Virtual Cell model, repository virtualcell/vcdb: 190105_SCAB100B

Cell 190105 C3 T1, Cell 5 of paper. Calbindin buffer with Diffusion constant = 100 and 1.2% of nuclear envelope available for diffusion. Typically model from 0.5 to 1.5 seconds, timestep 0.00025 sec, keeping every second point.

Compartments: Cytoplasm; Extracellular; Nucleus; ER; Plasmalemma; Nuclear membrane; ER_Membrane

Species
- ATP_Cytoplasm [Cytoplasm]: initial 364
- Mg_Cytoplasm [Cytoplasm]: initial 1000
- Ca_ATP_Cytoplasm [Cytoplasm]: initial 0.235
- Mg_ATP_Cytoplasm [Cytoplasm]: initial 3636
- Ca_Nucleus [Nucleus]: initial 0.129
- ATP_Nucleus [Nucleus]: initial 364
- Ca_ATP_Nucleus [Nucleus]: initial 0.235
- Mg_ATP_Nucleus [Nucleus]: initial 3636
- Mg_Nucleus [Nucleus]: initial 1000
- Ca_dye_Nucleus [Nucleus]: initial 2.81
- Dye_Nucleus [Nucleus]: initial 34.19
- Ca_Cytoplasm [Cytoplasm]: initial 0.129
- Ca_buffer_Cytoplasm [Cytoplasm]: initial 122.258
- Ca_Extracellular [Extracellular]: initial 1000
- Ca_dye_Cytoplasm [Cytoplasm]: initial 2.81
- Dye_Cytoplasm [Cytoplasm]: initial 34.19
- Buffer_Cytoplasm [Cytoplasm]: initial 149.742
- Buffer_Nucleus [Nucleus]: initial 149.742
- Ca_buffer_Nucleus [Nucleus]: initial 122.258

Reactions
1. Ca:buffer (N): Buffer_Nucleus [Nucleus] + Ca_Nucleus [Nucleus] <=> Ca_buffer_Nucleus [Nucleus]
   rate = (((Kf_Ca_buffer_N * Buffer_Nucleus) * Ca_Nucleus) - (Kr_Ca_buffer_N * Ca_buffer_Nucleus))
   with Kf_Ca_buffer_N = 23.7 s-1.uM-1, Kr_Ca_buffer_N = 3.7446 s-1
   in Nucleus
2. Mg:ATP1: ATP_Nucleus [Nucleus] + Mg_Nucleus [Nucleus] <=> Mg_ATP_Nucleus [Nucleus]
   rate = (((Kf * ATP_Nucleus) * Mg_Nucleus) - (Kr * Mg_ATP_Nucleus))
   with Kf = 1.5 s-1.uM-1, Kr = 150 s-1
   in Nucleus
3. Ca:buffer: Buffer_Cytoplasm [Cytoplasm] + Ca_Cytoplasm [Cytoplasm] <=> Ca_buffer_Cytoplasm [Cytoplasm]
   rate = (((Kf_Ca_buffer * Buffer_Cytoplasm) * Ca_Cytoplasm) - (Kr_Ca_buffer * Ca_buffer_Cytoplasm))
   with Kf_Ca_buffer = 23.7 s-1.uM-1, Kr_Ca_buffer = 3.7446 s-1
   in Cytoplasm
4. Ca:dye: Ca_Cytoplasm [Cytoplasm] + Dye_Cytoplasm [Cytoplasm] <=> Ca_dye_Cytoplasm [Cytoplasm]
   rate = (((Kf_Ca_dye * Ca_Cytoplasm) * Dye_Cytoplasm) - (Kr_Ca_dye * Ca_dye_Cytoplasm))
   with Kf_Ca_dye = 600 s-1.uM-1, Kr_Ca_dye = 940.2 s-1
   in Cytoplasm
5. Ca:ATP1: ATP_Nucleus [Nucleus] + Ca_Nucleus [Nucleus] <=> Ca_ATP_Nucleus [Nucleus]
   rate = (((Kf * ATP_Nucleus) * Ca_Nucleus) - (Kr * Ca_ATP_Nucleus))
   with Kf = 150 s-1.uM-1, Kr = 30000 s-1
   in Nucleus
6. Ca:ATP: Ca_Cytoplasm [Cytoplasm] + ATP_Cytoplasm [Cytoplasm] <=> Ca_ATP_Cytoplasm [Cytoplasm]
   rate = (((Kf * Ca_Cytoplasm) * ATP_Cytoplasm) - (Kr * Ca_ATP_Cytoplasm))
   with Kf = 150 s-1.uM-1, Kr = 30000 s-1
   in Cytoplasm
7. Mg:ATP: Mg_Cytoplasm [Cytoplasm] + ATP_Cytoplasm [Cytoplasm] <=> Mg_ATP_Cytoplasm [Cytoplasm]
   rate = (((Kf * Mg_Cytoplasm) * ATP_Cytoplasm) - (Kr * Mg_ATP_Cytoplasm))
   with Kf = 1.5 s-1.uM-1, Kr = 150 s-1
   in Cytoplasm
8. Ca:dye (N): Ca_Nucleus [Nucleus] + Dye_Nucleus [Nucleus] <=> Ca_dye_Nucleus [Nucleus]
   rate = (((Kf_Ca_dye_N * Ca_Nucleus) * Dye_Nucleus) - (Kr_Ca_dye_N * Ca_dye_Nucleus))
   with Kf_Ca_dye_N = 600 s-1.uM-1, Kr_Ca_dye_N = 940.2 s-1
   in Nucleus
9. Ca:buffer flux: Ca_buffer_Cytoplasm [Cytoplasm] <=> Ca_buffer_Nucleus [Nucleus]
   rate = (Pcabuffer * (Ca_buffer_Cytoplasm - Ca_buffer_Nucleus))
   with Pcabuffer = 80 um.s-1
   in Nuclear membrane
10. Mg:ATP flux: Mg_ATP_Cytoplasm [Cytoplasm] <=> Mg_ATP_Nucleus [Nucleus]
   rate = (PMg_ATP * (Mg_ATP_Cytoplasm - Mg_ATP_Nucleus))
   with PMg_ATP = 112 um.s-1
   in Nuclear membrane
11. Ca:Dye flux: Ca_dye_Cytoplasm [Cytoplasm] <=> Ca_dye_Nucleus [Nucleus]
   rate = (Pcadye * (Ca_dye_Cytoplasm - Ca_dye_Nucleus))
   with Pcadye = 28.8 um.s-1
   in Nuclear membrane
12. Ca_flux: Ca_Cytoplasm [Cytoplasm] <=> Ca_Nucleus [Nucleus]
   rate = (Pcalcium * (Ca_Cytoplasm - Ca_Nucleus))
   with Pcalcium = 186.4 um.s-1
   in Nuclear membrane
13. Buffer_flux: Buffer_Cytoplasm [Cytoplasm] <=> Buffer_Nucleus [Nucleus]
   rate = (Pbuffer * (Buffer_Cytoplasm - Buffer_Nucleus))
   with Pbuffer = 80 um.s-1
   in Nuclear membrane
14. Ca:ATP flux: Ca_ATP_Cytoplasm [Cytoplasm] <=> Ca_ATP_Nucleus [Nucleus]
   rate = (PCa_ATP * (Ca_ATP_Cytoplasm - Ca_ATP_Nucleus))
   with PCa_ATP = 112 um.s-1
   in Nuclear membrane
15. Leak current: Ca_Extracellular [Extracellular] <=> Ca_Cytoplasm [Cytoplasm]
   rate = (Vmax * (Ca_rest ^ n) / ((Ca_rest ^ n) + (K ^ n)))
   with Ca_rest = 0.128969 1, Vmax = 174 uM.um.s-1, K = 0.06 1, n = 2.7 1
   in Plasmalemma
16. Ca_channel: Ca_Extracellular [Extracellular] <=> Ca_Cytoplasm [Cytoplasm]
   rate = ((I / (carrierValence * _F_)) * unitFactor)
   with carrierValence = 2 1, unitFactor = (1.0E9 / 1.0) uM.um3.C.s-1.pA-1.mol-1, k_off_tail = 550 s-1, A = 0.2 pA.um-2, offset = 0.15 pA.um-2, A_tail = 0.931 pA.um-2, T_off = 50 s-1, offset_tail = 0 pA.um-2, T_on = 800 s-1
   in Plasmalemma
17. ATP flux: ATP_Cytoplasm [Cytoplasm] <=> ATP_Nucleus [Nucleus]
   rate = (PATP * (ATP_Cytoplasm - ATP_Nucleus))
   with PATP = 112 um.s-1
   in Nuclear membrane
18. Ca_pump: Ca_Extracellular [Extracellular] <=> Ca_Cytoplasm [Cytoplasm]
   rate = (Vmax * (Ca_Cytoplasm ^ n) / ((Ca_Cytoplasm ^ n) + (K ^ n)))
   with Vmax = -174 uM.um3.molecules-1.s-1, K = 0.06 1, n = 2.7 1
   in Plasmalemma
19. Dye_flux: Dye_Cytoplasm [Cytoplasm] <=> Dye_Nucleus [Nucleus]
   rate = (Pdye * (Dye_Cytoplasm - Dye_Nucleus))
   with Pdye = 28.8 um.s-1
   in Nuclear membrane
○ ○ ○ ○ ○
■ WHAT IS EXPECTED ■
Look back at the entries above and repeat, unchanged, every line from the line holding "rate = (((Kf_Ca_buffer *" through the line holding "with Pcalcium = 186.4 um.s-1".

■ SOLUTION FOR THIS PROBLEM ■
   rate = (((Kf_Ca_buffer * Buffer_Cytoplasm) * Ca_Cytoplasm) - (Kr_Ca_buffer * Ca_buffer_Cytoplasm))
   with Kf_Ca_buffer = 23.7 s-1.uM-1, Kr_Ca_buffer = 3.7446 s-1
   in Cytoplasm
4. Ca:dye: Ca_Cytoplasm [Cytoplasm] + Dye_Cytoplasm [Cytoplasm] <=> Ca_dye_Cytoplasm [Cytoplasm]
   rate = (((Kf_Ca_dye * Ca_Cytoplasm) * Dye_Cytoplasm) - (Kr_Ca_dye * Ca_dye_Cytoplasm))
   with Kf_Ca_dye = 600 s-1.uM-1, Kr_Ca_dye = 940.2 s-1
   in Cytoplasm
5. Ca:ATP1: ATP_Nucleus [Nucleus] + Ca_Nucleus [Nucleus] <=> Ca_ATP_Nucleus [Nucleus]
   rate = (((Kf * ATP_Nucleus) * Ca_Nucleus) - (Kr * Ca_ATP_Nucleus))
   with Kf = 150 s-1.uM-1, Kr = 30000 s-1
   in Nucleus
6. Ca:ATP: Ca_Cytoplasm [Cytoplasm] + ATP_Cytoplasm [Cytoplasm] <=> Ca_ATP_Cytoplasm [Cytoplasm]
   rate = (((Kf * Ca_Cytoplasm) * ATP_Cytoplasm) - (Kr * Ca_ATP_Cytoplasm))
   with Kf = 150 s-1.uM-1, Kr = 30000 s-1
   in Cytoplasm
7. Mg:ATP: Mg_Cytoplasm [Cytoplasm] + ATP_Cytoplasm [Cytoplasm] <=> Mg_ATP_Cytoplasm [Cytoplasm]
   rate = (((Kf * Mg_Cytoplasm) * ATP_Cytoplasm) - (Kr * Mg_ATP_Cytoplasm))
   with Kf = 1.5 s-1.uM-1, Kr = 150 s-1
   in Cytoplasm
8. Ca:dye (N): Ca_Nucleus [Nucleus] + Dye_Nucleus [Nucleus] <=> Ca_dye_Nucleus [Nucleus]
   rate = (((Kf_Ca_dye_N * Ca_Nucleus) * Dye_Nucleus) - (Kr_Ca_dye_N * Ca_dye_Nucleus))
   with Kf_Ca_dye_N = 600 s-1.uM-1, Kr_Ca_dye_N = 940.2 s-1
   in Nucleus
9. Ca:buffer flux: Ca_buffer_Cytoplasm [Cytoplasm] <=> Ca_buffer_Nucleus [Nucleus]
   rate = (Pcabuffer * (Ca_buffer_Cytoplasm - Ca_buffer_Nucleus))
   with Pcabuffer = 80 um.s-1
   in Nuclear membrane
10. Mg:ATP flux: Mg_ATP_Cytoplasm [Cytoplasm] <=> Mg_ATP_Nucleus [Nucleus]
   rate = (PMg_ATP * (Mg_ATP_Cytoplasm - Mg_ATP_Nucleus))
   with PMg_ATP = 112 um.s-1
   in Nuclear membrane
11. Ca:Dye flux: Ca_dye_Cytoplasm [Cytoplasm] <=> Ca_dye_Nucleus [Nucleus]
   rate = (Pcadye * (Ca_dye_Cytoplasm - Ca_dye_Nucleus))
   with Pcadye = 28.8 um.s-1
   in Nuclear membrane
12. Ca_flux: Ca_Cytoplasm [Cytoplasm] <=> Ca_Nucleus [Nucleus]
   rate = (Pcalcium * (Ca_Cytoplasm - Ca_Nucleus))
   with Pcalcium = 186.4 um.s-1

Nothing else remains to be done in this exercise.